Saturday, December 17, 2016

Twisted Colossus


Today, I would like to build a sentence of breath and sand. I will begin with a principle and end with an oath. If the age demanded a spoon I would give it a rag. But it's full of static and right wing radio stations. The color pink spouts mud from her veins. It’s how the severity of the color black is able to assume an aesthetic that speaks more clearly to our crusade for the towering subtleties of the highway. The sky leans over the horizon and brings out the textures of a more empirical reality than the one we were promised. There are balms for our blisters, theologies for our lotus. The cemetery confirms our anarchy. We draw analogies from the elasticity of pronouns. From one moment to another we do not know if the chisel is a more appropriate tool than the savagery of expectation.
When the jokes turned sour I decided to leave the group and build another sentence. This time I would use sprockets and paint. It was with great anxiety that I approached the canvas of life and began the lactation of coral turnstiles. I pulled some opium from an avenue of dead weather and offered it to the ghosts of hypothesis. They were most helpful. Together we were able to lift the sentence into the air and give it a push. It sailed into meaning where it spread its sails and creaked aloud when the conjunctions scraped against one another in that great mysterious ocean of space and time. 
The buckets are carried by Buddhists. The glue is heavy. Fortunately, most of the gas stations are open. My invocations rush aggressively into the night. The stars pour eternity on the world. The world continues to turn. Turning is eternal. It makes sense.
A patch of cloud walks past the moon. A shiver of bells enlivens a Christmas display. We hear an explosion, then, minutes later, sirens. Shards of glass reflect a ceiling of frescoed cherubs and wildflowers. A stethoscope is pressed against a warm chest.
Isn’t that what we’ve wanted all along, to perceive the reasons for things and events, to move them without the risk of the real and effortlessly understand them?  
Negation, deferred inasmuch as it is born from the abyss, causes the subject to bounce.

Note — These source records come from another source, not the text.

Model Exported from COBRA Toolbox (arendma/COMMIT): Transport, chloroplast
Organism: Chlamydomonas reinhardtii
132 reactions and 70 genes.

1. 1-Aminocyclopropane-1-carboxylate transport, chloroplast
   1-Aminocyclopropane-1-carboxylate [cytosol] <=> 1-Aminocyclopropane-1-carboxylate [chloroplast]

2. 2,3-Dihydroxy-3-methylbutanoate transport, chloroplast
   (R)-2,3-Dihydroxy-3-methylbutanoate [cytosol] <=> (R)-2,3-Dihydroxy-3-methylbutanoate [chloroplast]

3. 2,3-Dihydroxy-3-methylpentanoate transport, chloroplast
   (R)-2,3-Dihydroxy-3-methylpentanoate [cytosol] <=> (R)-2,3-Dihydroxy-3-methylpentanoate [chloroplast]

4. 2-Phosphoglycolate transport via passive diffusion, chloroplast
   2-Phosphoglycolate [chloroplast] <=> 2-Phosphoglycolate [cytosol]

5. glycerate transport, chloroplast
   D-Glycerate 2-phosphate [cytosol] <=> D-Glycerate 2-phosphate [chloroplast]

6. 3-Carboxy-3-hydroxy-4-methylpentanoate transport, chloroplast
   3-Carboxy-3-hydroxy-4-methylpentanoate [cytosol] <=> 3-Carboxy-3-hydroxy-4-methylpentanoate [chloroplast]

7. 3-Methyl-2-oxobutanoate transport, chloroplast
   3-Methyl-2-oxobutanoate [cytosol] <=> 3-Methyl-2-oxobutanoate [chloroplast]

8. 3-Phospho-D-glycerate transport via triose phosphate translocator (from chloroplast)
   3-Phospho-D-glycerate [cytosol] + Phosphate [chloroplast] <=> 3-Phospho-D-glycerate [chloroplast] + Phosphate [cytosol]
   Genes: Cre14.g622700.t1.2 or Cre15.g643385.t1.1 or Cre02.g106200.t1.2 or Cre08.g363600.t1.2 or Cre09.g415900.t1.2

9. 4-aminobutanoate transport via diffusion, chloroplast
   4-Aminobutanoate [cytosol] <=> 4-Aminobutanoate [chloroplast]

10. 5-Methylthioadenosine transport via diffusion, chloroplast
   5-Methylthioadenosine [cytosol] <=> 5-Methylthioadenosine [chloroplast]

11. 6-phospho-D-glucono-1,5-lactone transport via diffusion, chloroplast
   6-phospho-D-glucono-1,5-lactone [cytosol] <=> 6-phospho-D-glucono-1,5-lactone [chloroplast]

12. Acetyl-CoA:CoA antiporter, chloroplast
   Acetyl-CoA [cytosol] + CoA [chloroplast] <=> Acetyl-CoA [chloroplast] + CoA [cytosol]
   Genes: Cre07.g339554.t1.2

13. acetate transport, chloroplast
   Acetate [cytosol] <=> Acetate [chloroplast]

14. AIR transport, chloroplast
   5-amino-1-(5-phospho-D-ribosyl)imidazole [cytosol] <=> 5-amino-1-(5-phospho-D-ribosyl)imidazole [chloroplast] + H+ [chloroplast]

15. 2-oxoglutarate transport to chloroplast by sodium-ion symport
   2-Oxoglutarate [cytosol] + Sodium [cytosol] <=> 2-Oxoglutarate [chloroplast] + Sodium [chloroplast]

16. aKG/malate antiport
   2-Oxoglutarate [cytosol] + L-Malate [chloroplast] <=> 2-Oxoglutarate [chloroplast] + L-Malate [cytosol]
   Genes: Cre17.g713350.t1.2

17. L-malate transport to chloroplast by sodium-ion symport
   L-Malate [cytosol] + Sodium [cytosol] <=> L-Malate [chloroplast] + Sodium [chloroplast]

18. malate/oxaloacetate shuttle, chloroplast
   L-Malate [chloroplast] + Oxaloacetate [cytosol] => L-Malate [cytosol] + Oxaloacetate [chloroplast]

19. malate/glutamate antiport
   L-Glutamate [chloroplast] + L-Malate [cytosol] => L-Glutamate [cytosol] + L-Malate [chloroplast]
   Genes: Cre17.g713200.t1.1 or Cre17.g713350.t1.2 or Cre06.g260450.t1.2

20. beta-alanine transport, chloroplast
   beta-Alanine [cytosol] <=> beta-Alanine [chloroplast]

21. S-Adenosylmethioninamine transport via diffusion, chloroplast
   S-Adenosylmethioninamine [cytosol] <=> S-Adenosylmethioninamine [chloroplast]

22. AMP transport, chloroplast
   AMP [cytosol] <=> AMP [chloroplast]

23. Aspartate:Na+ symporter, chloroplast
   L-Aspartate [cytosol] + Sodium [cytosol] <=> L-Aspartate [chloroplast] + Sodium [chloroplast]
   Genes: Cre10.g456400.t1.1 or Cre10.g456400.t2.1

24. Amino acid transporter (asp-L), chloroplast
   L-Aspartate [cytosol] + H+ [cytosol] <=> L-Aspartate [chloroplast] + H+ [chloroplast]
   Genes: Cre06.g264450.t1.2

25. aspartate semialdehyde transport, chloroplast
   L-Aspartate 4-semialdehyde [cytosol] <=> L-Aspartate 4-semialdehyde [chloroplast]

26. CMP transport via diffusion, chloroplast
   CMP [cytosol] <=> CMP [chloroplast]

27. CoA transporter, chloroplast
   CoA [cytosol] <=> CoA [chloroplast]

28. CTP transport via diffusion, chloroplast
   CTP [cytosol] <=> CTP [chloroplast]

29. cysteine transport, chloroplast
   L-Cysteine [cytosol] <=> L-Cysteine [chloroplast]

30. Dihydroxyacetone phosphate transport via triose-phosphate translocator (from chloroplast)
   Dihydroxyacetone phosphate [cytosol] + Phosphate [chloroplast] <=> Dihydroxyacetone phosphate [chloroplast] + Phosphate [cytosol]
   Genes: Cre14.g622700.t1.2 or Cre15.g643385.t1.1 or Cre02.g106200.t1.2 or Cre08.g363600.t1.2 or Cre09.g415900.t1.2

31. dimethylallyl-diphosphate transport
   Dimethylallyl diphosphate [chloroplast] <=> Dimethylallyl diphosphate [cytosol]

32. ethanol transport to chloroplast (diffusion)
   Ethanol [cytosol] <=> Ethanol [chloroplast]

33. fatty acid transport (16:0)
   Hexadecanoate (n-C16:0) [chloroplast] <=> Hexadecanoate (n-C16:0) [cytosol]

34. fatty acid transport (16:1(9Z))
   Hexadecenoate (16:1(9Z)) [chloroplast] <=> Hexadecenoate (16:1(9Z)) [cytosol]

35. fatty acid transport (18:0)
   octadecanoate (n-C18:0) [chloroplast] <=> octadecanoate (n-C18:0) [cytosol]

36. fatty acid transport (18:1(11Z))
   octadecenoate (18:1(11Z)) [chloroplast] <=> octadecenoate (18:1(11Z)) [cytosol]

37. fatty acid transport (18:1(9Z))
   octadecenoate (18:1(9Z)) [chloroplast] <=> octadecenoate (18:1(9Z)) [cytosol]

38. FADH2 transport, chloroplast
   FADH2 [cytosol] <=> FADH2 [chloroplast]

39. FAD transport by free diffusion, chloroplast
   FAD [cytosol] <=> FAD [chloroplast]

40. farnesyl pyrophosphate transport
   trans,trans-Farnesyl diphosphate [chloroplast] <=> trans,trans-Farnesyl diphosphate [cytosol]

41. Glucose 1-phosphate:pi antiporter, chloroplast
   D-Glucose 1-phosphate [cytosol] + Phosphate [chloroplast] <=> D-Glucose 1-phosphate [chloroplast] + Phosphate [cytosol]
   Genes: Cre14.g622700.t1.2 or Cre15.g643385.t1.1 or Cre02.g106200.t1.2 or Cre08.g363600.t1.2 or Cre09.g415900.t1.2

42. Glyceraldehyde 3-phosphate transport via triose-phosphate translocator (from chloroplast)
   D-glyceraldehyde 3-phosphate [cytosol] + Phosphate [chloroplast] <=> D-glyceraldehyde 3-phosphate [chloroplast] + Phosphate [cytosol]
   Genes: Cre14.g622700.t1.2 or Cre15.g643385.t1.1 or Cre02.g106200.t1.2 or Cre08.g363600.t1.2 or Cre09.g415900.t1.2

43. alpha-glucose 6-phosphate:pi antiporter, chloroplast
   alpha-D-glucose 6 phosphate [cytosol] + Phosphate [chloroplast] <=> alpha-D-glucose 6 phosphate [chloroplast] + Phosphate [cytosol]
   Genes: Cre14.g622700.t1.2 or Cre15.g643385.t1.1 or Cre02.g106200.t1.2 or Cre08.g363600.t1.2 or Cre09.g415900.t1.2

44. beta-glucose 6-phosphate:pi antiporter, chloroplast
   beta-D-glucose 6-phosphate [cytosol] + Phosphate [chloroplast] <=> beta-D-glucose 6-phosphate [chloroplast] + Phosphate [cytosol]
   Genes: Cre14.g622700.t1.2 or Cre15.g643385.t1.1 or Cre02.g106200.t1.2 or Cre08.g363600.t1.2 or Cre09.g415900.t1.2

Christmas is an entirely different situation, requiring presents and generosity, a sense of community, a little hypocrisy, fakery, diplomacy, netsuke and spices from the netherworld.
Who wouldn’t want to travel in a rocket ship to Mars?
Palm Springs, maybe.
We can land by the side of a pool. The ghost of Bob Hope will greet us at the gate. He will bring us the balm of humor, which resides in the heart, alongside regret, which is cousin to the counselors of pain.
Maybe Bob Hope is a bad example. Maybe pain is a bad example.
Examples of what? They are examples of pain, existence, angst, the open enrollment of everything perceptible, the registration of the universe on our nerves, planets, stars, mezzanines and treadles of spinning potter’s clay. Open enrollment is a euphemism, a misapplied optimism that would also include its opposite, the flip side of the coin, a full spectrum of pain and pleasure and everything in between. There are torques and flywheels, hoists and trajectories. A closer description might be the Twisted Colossus of Six Flags Magic Mountain in Santa Clarita, California, which is a Möbius Loop roller coaster with a zero-g roll and a top gun stall.
The Palace of Pain beggars description. You must have pain, or a memory of pain in order to take its measure. There’s no morality to pain, though one may be provided, given sufficient time for thought and meditation. This is how pain fuels creativity, semantic cartography, and playing the harmonica. Sometimes there are symbols and ikons to help with the process. For example, a legato in a Beethoven violin concerto, or the hot dog rotator at 7-11.
There’s a shrine in the corner of the library. This is where sensations refine themselves into hieroglyphs of voluptuous energy. I could use this as an example, but it’s already in use. We should step away quietly and stand on the porch and listen to the rain.